= H. S. Sington =

British physician and anaesthetist (1878-1956)

Harold Sigismund Sington FRSE (1878-1956) was a 20th-century British physician and anaesthetist.

==Life==
He was born in Higher Broughton, Manchester on 31 October 1878 the son of Joseph George Sington (a civil engineer) and his wife, Mary Florence Straus. He was educated at Cheltenham College. He studied medicine at Caius College, Cambridge University and did postgraduate studies in Brussels. His earliest posts were at St Thomas' Hospital in London.

From 1907 onwards he was anaesthetist at Great Ormond Street Hospital for Sick Children in London. He held this post for over 30 years. He also worked at the Royal Ear Hospital in Soho.

In the First World War he served in the Royal Navy as a Surgeon Lieutenant on Pacific patrols and with the Atlantic convoys.

He retired from Great Ormond Street in 1938 aged 60, but came out of retirement to serve as a Major in the Royal Army Medical Corps during the Second World War. Here he was mainly based at Edinburgh Castle.

In 1949, aged 70, he was elected Fellow of the Royal Society of Edinburgh. His proposers were James Pickering Kendall, Sir Robert Muir, Douglas Guthrie and George Freeland Barbour Simpson.

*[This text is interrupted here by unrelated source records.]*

Reaction sequence 1:
1) L-Leucine <=> 4-Methyl-2-oxopentanoate. L-Leucine + 2-Oxoglutarate <=> 4-Methyl-2-oxopentanoate + L-Glutamate (R01090, EC 2.6.1.42). Catalysed by branched-chain amino acid aminotransferase: ilvE_1 (A4G23_00790), ilvE_2 (A4G23_04084).
2) 4-Methyl-2-oxopentanoate + Enzyme N6-(lipoyl)lysine => [Dihydrolipoyllysine-residue (2-methylpropanoyl)transferase] S-(3-methylbutanoyl)dihydrolipoyllysine. 4-Methyl-2-oxopentanoate + Thiamin diphosphate <=> 3-Methyl-1-hydroxybutyl-ThPP + CO2 (R07601, EC 1.2.4.4). Catalysed by 2-oxoisovalerate dehydrogenase E1 component subunit alpha: bkdA_1 (A4G23_02676), bkdA_2 (A4G23_02691); 2-oxoisovalerate dehydrogenase E1 component subunit beta: bkdB_1 (A4G23_02675), bkdB_3 (A4G23_02690). Then: 3-Methyl-1-hydroxybutyl-ThPP + Enzyme N6-(lipoyl)lysine <=> [Dihydrolipoyllysine-residue (2-methylpropanoyl)transferase] S-(3-methylbutanoyl)dihydrolipoyllysine + Thiamin diphosphate (R07602, EC 1.2.4.4). Catalysed by 2-oxoisovalerate dehydrogenase E1 component subunit alpha: bkdA_1, bkdA_2; 2-oxoisovalerate dehydrogenase E1 component subunit beta: bkdB_1, bkdB_3.
3) [Dihydrolipoyllysine-residue (2-methylpropanoyl)transferase] S-(3-methylbutanoyl)dihydrolipoyllysine => 3-Methylbutanoyl-CoA + Enzyme N6-(dihydrolipoyl)lysine. 3-Methylbutanoyl-CoA + Enzyme N6-(dihydrolipoyl)lysine <=> CoA + [Dihydrolipoyllysine-residue (2-methylpropanoyl)transferase] S-(3-methylbutanoyl)dihydrolipoyllysine (R04097, EC 2.3.1.168). Catalysed by 2-oxoisovalerate dehydrogenase E2 component (dihydrolipoyl transacylase): pdhC (A4G23_02674), bkdB_2 (A4G23_02689).
4) Enzyme N6-(dihydrolipoyl)lysine => Enzyme N6-(lipoyl)lysine. Enzyme N6-(dihydrolipoyl)lysine + NAD+ <=> Enzyme N6-(lipoyl)lysine + NADH + H+ (R07618, EC 1.8.1.4). Catalysed by dihydrolipoyl dehydrogenase: pdhD (A4G23_01363), lpdC (A4G23_02801).
5) From the product of step 3: 3-Methylbutanoyl-CoA => 3-Methylcrotonyl-CoA. 3-Methylbutanoyl-CoA + FAD <=> 3-Methylcrotonyl-CoA + FADH2 (R04095, EC 1.3.8.4, 1.3.8.7). Catalysed by acyl-CoA dehydrogenase: acrC_1 (A4G23_00475), bbsG (A4G23_00929), A4G23_05252; isovaleryl-CoA dehydrogenase: mmgC_5 (A4G23_04199).
6) 3-Methylcrotonyl-CoA => 3-Methylglutaconyl-CoA. ATP + 3-Methylcrotonyl-CoA + HCO3- <=> ADP + Orthophosphate + 3-Methylglutaconyl-CoA (R04138, EC 6.4.1.4). Catalysed by 3-methylcrotonyl-CoA carboxylase alpha subunit: accA1_1 (A4G23_01829); 3-methylcrotonyl-CoA carboxylase beta subunit: A4G23_01828.
7) 3-Methylglutaconyl-CoA <=> (S)-3-Hydroxy-3-methylglutaryl-CoA. Reaction R02085. No gene of this genome is placed on this step.
8) (S)-3-Hydroxy-3-methylglutaryl-CoA => Acetoacetate. (S)-3-Hydroxy-3-methylglutaryl-CoA <=> Acetyl-CoA + Acetoacetate (R01360, EC 4.1.3.4). Catalysed by hydroxymethylglutaryl-CoA lyase: yngG (A4G23_01830).

Reaction sequence 2:
1) Propanoyl-CoA => (S)-Methylmalonyl-CoA. ATP + Propanoyl-CoA + HCO3- <=> ADP + Orthophosphate + (S)-Methylmalonyl-CoA (R01859, EC 6.4.1.3). Catalysed by acetyl-CoA/propionyl-CoA/long-chain acyl-CoA carboxylase, biotin carboxylase, biotin carboxyl carrier protein: accC (A4G23_03612); propionyl-CoA/long-chain acyl-CoA carboxylase carboxyl transferase subunit: accD5_2 (A4G23_03617); acyl-CoA carboxylase epsilon subunit: A4G23_03616.
2) (S)-Methylmalonyl-CoA <=> (R)-Methylmalonyl-CoA. (R)-Methylmalonyl-CoA <=> (S)-Methylmalonyl-CoA (R02765, EC 5.1.99.1). Catalysed by methylmalonyl-CoA/ethylmalonyl-CoA epimerase: A4G23_03986.
3) (R)-Methylmalonyl-CoA <=> Succinyl-CoA (R00833, EC 5.4.99.2). Catalysed by methylmalonyl-CoA mutase, N-terminal domain: scpA_3 (A4G23_03551).

Further reactions:
- 3-Methyl-2-oxobutanoic acid + Thiamin diphosphate => 2-Methyl-1-hydroxypropyl-ThPP. 3-Methyl-2-oxobutanoic acid + Thiamin diphosphate <=> 2-Methyl-1-hydroxypropyl-ThPP + CO2 (R07599, EC 1.2.4.4). Catalysed by 2-oxoisovalerate dehydrogenase E1 component subunit alpha: bkdA_1, bkdA_2; 2-oxoisovalerate dehydrogenase E1 component subunit beta: bkdB_1, bkdB_3.
- 2-Methyl-1-hydroxypropyl-ThPP + Enzyme N6-(lipoyl)lysine <=> [Dihydrolipoyllysine-residue (2-methylpropanoyl)transferase] S-(2-methylpropanoyl)dihydrolipoyllysine + Thiamin diphosphate (R07600, EC 1.2.4.4). Catalysed by 2-oxoisovalerate dehydrogenase E1 component subunit alpha: bkdA_1, bkdA_2; 2-oxoisovalerate dehydrogenase E1 component subunit beta: bkdB_1, bkdB_3.
- (S)-3-Methyl-2-oxopentanoic acid + Thiamin diphosphate => 2-Methyl-1-hydroxybutyl-ThPP. (S)-3-Methyl-2-oxopentanoic acid + Thiamin diphosphate <=> 2-Methyl-1-hydroxybutyl-ThPP + CO2 (R07603, EC 1.2.4.4). Catalysed by 2-oxoisovalerate dehydrogenase E1 component subunit alpha: bkdA_1, bkdA_2; 2-oxoisovalerate dehydrogenase E1 component subunit beta: bkdB_1, bkdB_3.
- Enzyme N6-(lipoyl)lysine + 2-Methyl-1-hydroxybutyl-ThPP => [Dihydrolipoyllysine-residue (2-methylpropanoyl)transferase] S-(2-methylbutanoyl)dihydrolipoyllysine + Thiamin diphosphate. 2-Methyl-1-hydroxybutyl-ThPP + Enzyme N6-(lipoyl)lysine <=> [Dihydrolipoyllysine-residue (2-methylpropanoyl)transferase] S-(2-methylbutanoyl)dihydrolipoyllysine + Thiamin diphosphate (R07604, EC 1.2.4.4). Catalysed by 2-oxoisovalerate dehydrogenase E1 component subunit alpha: bkdA_1, bkdA_2; 2-oxoisovalerate dehydrogenase E1 component subunit beta: bkdB_1, bkdB_3.
- [Dihydrolipoyllysine-residue (2-methylpropanoyl)transferase] S-(2-methylbutanoyl)dihydrolipoyllysine => (S)-2-Methylbutanoyl-CoA + Enzyme N6-(dihydrolipoyl)lysine. (S)-2-Methylbutanoyl-CoA + Enzyme N6-(dihydrolipoyl)lysine <=> CoA + [Dihydrolipoyllysine-residue (2-methylpropanoyl)transferase] S-(2-methylbutanoyl)dihydrolipoyllysine (R03174, EC 2.3.1.168). Catalysed by 2-oxoisovalerate dehydrogenase E2 component (dihydrolipoyl transacylase): pdhC, bkdB_2.
- (S)-2-Methylbutanoyl-CoA => 2-Methylbut-2-enoyl-CoA. (S)-2-Methylbutanoyl-CoA + Acceptor <=> 2-Methylbut-2-enoyl-CoA + Reduced acceptor (R03172, EC 1.3.8.5, 1.3.8.7). Catalysed by acyl-CoA dehydrogenase: acrC_1, bbsG, A4G23_05252; short-chain 2-methylacyl-CoA dehydrogenase: mmgC_3 (A4G23_01831).
- 2-Methylbut-2-enoyl-CoA => (2S,3S)-3-Hydroxy-2-methylbutanoyl-CoA. (2S,3S)-3-Hydroxy-2-methylbutanoyl-CoA <=> 2-Methylbut-2-enoyl-CoA + H2O (R04204, EC 4.2.1.17). Catalysed by enoyl-CoA hydratase: echA8 (A4G23_04028); 3-hydroxyacyl-CoA dehydrogenase / enoyl-CoA hydratase / 3-hydroxybutyryl-CoA epimerase: fadJ_2 (A4G23_05010).
- (2S,3S)-3-Hydroxy-2-methylbutanoyl-CoA <=> 2-Methylacetoacetyl-CoA. (2S,3S)-3-Hydroxy-2-methylbutanoyl-CoA + NAD+ <=> 2-Methylacetoacetyl-CoA + NADH + H+ (R04203, EC 1.1.1.35). Catalysed by 3-hydroxyacyl-CoA dehydrogenase / enoyl-CoA hydratase / 3-hydroxybutyryl-CoA epimerase: fadJ_2.
- 2-Methylacetoacetyl-CoA => Propanoyl-CoA + Acetyl-CoA. Propanoyl-CoA + Acetyl-CoA <=> CoA + 2-Methylacetoacetyl-CoA (R00927, EC 2.3.1.16). Catalysed by acetyl-CoA acyltransferase: paaJ (A4G23_04639).
- Acetyl-CoA <=> Acetoacetyl-CoA. 2 Acetyl-CoA <=> CoA + Acetoacetyl-CoA (R00238, EC 2.3.1.16, 2.3.1.9). Catalysed by acetyl-CoA C-acetyltransferase: thlA (A4G23_02103), A4G23_03987, fadA (A4G23_05009); acetyl-CoA acyltransferase: paaJ.
- [Dihydrolipoyllysine-residue (2-methylpropanoyl)transferase] S-(2-methylpropanoyl)dihydrolipoyllysine => 2-Methylpropanoyl-CoA + Enzyme N6-(dihydrolipoyl)lysine. 2-Methylpropanoyl-CoA + Enzyme N6-(dihydrolipoyl)lysine <=> CoA + [Dihydrolipoyllysine-residue (2-methylpropanoyl)transferase] S-(2-methylpropanoyl)dihydrolipoyllysine (R02662, EC 2.3.1.168). Catalysed by 2-oxoisovalerate dehydrogenase E2 component (dihydrolipoyl transacylase): pdhC, bkdB_2.
- 2-Methylpropanoyl-CoA => 2-Methylprop-2-enoyl-CoA. 2-Methylpropanoyl-CoA + Acceptor <=> 2-Methylprop-2-enoyl-CoA + Reduced acceptor (R02661, EC 1.3.8.5, 1.3.8.7). Catalysed by acyl-CoA dehydrogenase: acrC_1, bbsG, A4G23_05252; short-chain 2-methylacyl-CoA dehydrogenase: mmgC_3.
- 2-Methylprop-2-enoyl-CoA => (S)-3-Hydroxyisobutyryl-CoA. 2-Methylprop-2-enoyl-CoA + H2O <=> (S)-3-Hydroxyisobutyryl-CoA (R04224, EC 4.2.1.17). Catalysed by enoyl-CoA hydratase: echA8; 3-hydroxyacyl-CoA dehydrogenase / enoyl-CoA hydratase / 3-hydroxybutyryl-CoA epimerase: fadJ_2.
- (S)-3-Hydroxyisobutyrate <=> (S)-Methylmalonate semialdehyde. (S)-3-Hydroxyisobutyrate + NAD+ <=> (S)-Methylmalonate semialdehyde + NADH + H+ (R05066, EC 1.1.1.31). Catalysed by 3-hydroxyisobutyrate dehydrogenase: garR (A4G23_05473).
- (S)-Methylmalonate semialdehyde => Methylmalonate. (S)-Methylmalonate semialdehyde + NAD+ + H2O <=> Methylmalonate + NADH + H+ (R03869, EC 1.2.1.3). Catalysed by aldehyde dehydrogenase (NAD+): A4G23_00950, yfmT (A4G23_03090), aldA (A4G23_03586).
- Methylmalonate => (R)-Methylmalonyl-CoA. Methylmalonate + CoA + ATP <=> (R)-Methylmalonyl-CoA + AMP + Diphosphate (R03383, EC 6.2.1.-). Catalysed by malonyl-CoA/methylmalonyl-CoA synthetase: lcfB_3 (A4G23_01544).
- 3-Methylcrotonyl-CoA <=> 3-Hydroxyisovaleryl-CoA. 3-Hydroxyisovaleryl-CoA <=> 3-Methylcrotonyl-CoA + H2O (R04137, EC 4.2.1.17). Catalysed by enoyl-CoA hydratase: echA8; 3-hydroxyacyl-CoA dehydrogenase / enoyl-CoA hydratase / 3-hydroxybutyryl-CoA epimerase: fadJ_2.
- Acetoacetate => Acetoacetyl-CoA. ATP + Acetoacetate + CoA <=> AMP + Diphosphate + Acetoacetyl-CoA (R01357, EC 6.2.1.16). Catalysed by acetoacetyl-CoA synthetase: acsA_1 (A4G23_00643).
- L-Valine <=> 3-Methyl-2-oxobutanoic acid. L-Valine + 2-Oxoglutarate <=> 3-Methyl-2-oxobutanoic acid + L-Glutamate (R01214, EC 2.6.1.42). Catalysed by branched-chain amino acid aminotransferase: ilvE_1, ilvE_2.
- L-Valine <=> 3-Methyl-2-oxobutanoic acid. L-Valine + H2O + NAD+ <=> 3-Methyl-2-oxobutanoic acid + Ammonia + NADH + H+ (R01434, EC 1.4.1.23). Catalysed by valine dehydrogenase (NAD+): vdh_1 (A4G23_02617).
- 2-Methyl-3-oxopropanoate => Propanoyl-CoA. 2-Methyl-3-oxopropanoate + CoA + NAD+ <=> Propanoyl-CoA + CO2 + NADH + H+ (R00922, EC 1.2.1.27). Catalysed by malonate-semialdehyde dehydrogenase (acetylating) / methylmalonate-semialdehyde dehydrogenase: mmsA (A4G23_01783).
- L-Isoleucine <=> (S)-3-Methyl-2-oxopentanoic acid. L-Isoleucine + 2-Oxoglutarate <=> (S)-3-Methyl-2-oxopentanoic acid + L-Glutamate (R02199, EC 2.6.1.42). Catalysed by branched-chain amino acid aminotransferase: ilvE_1, ilvE_2.
- L-3-Aminoisobutanoate <=> (S)-Methylmalonate semialdehyde. L-3-Aminoisobutanoate + 2-Oxoglutarate <=> (S)-Methylmalonate semialdehyde + L-Glutamate (R04188, EC 2.6.1.22). Catalysed by 4-aminobutyrate aminotransferase / (S)-3-amino-2-methylpropionate transaminase / 5-aminovalerate transaminase: gabT (A4G23_04212).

He died in London on 14 February 1956.

==Publications==

- Anaesthesia for Children (1923)
- Anaesthesia in Children (1926)
- Pre-medication by Paraldehyde in Children (1929)
- Short Anaesthesia for Minor Surgery in Children (1936)

==Family==

Around 1910 he married Ruth Louise Cohen from Toxteth. They had two children.

His son died aged 12 and a bed at Great Ormond Street was dedicated to his memory. His daughter emigrated to New Zealand.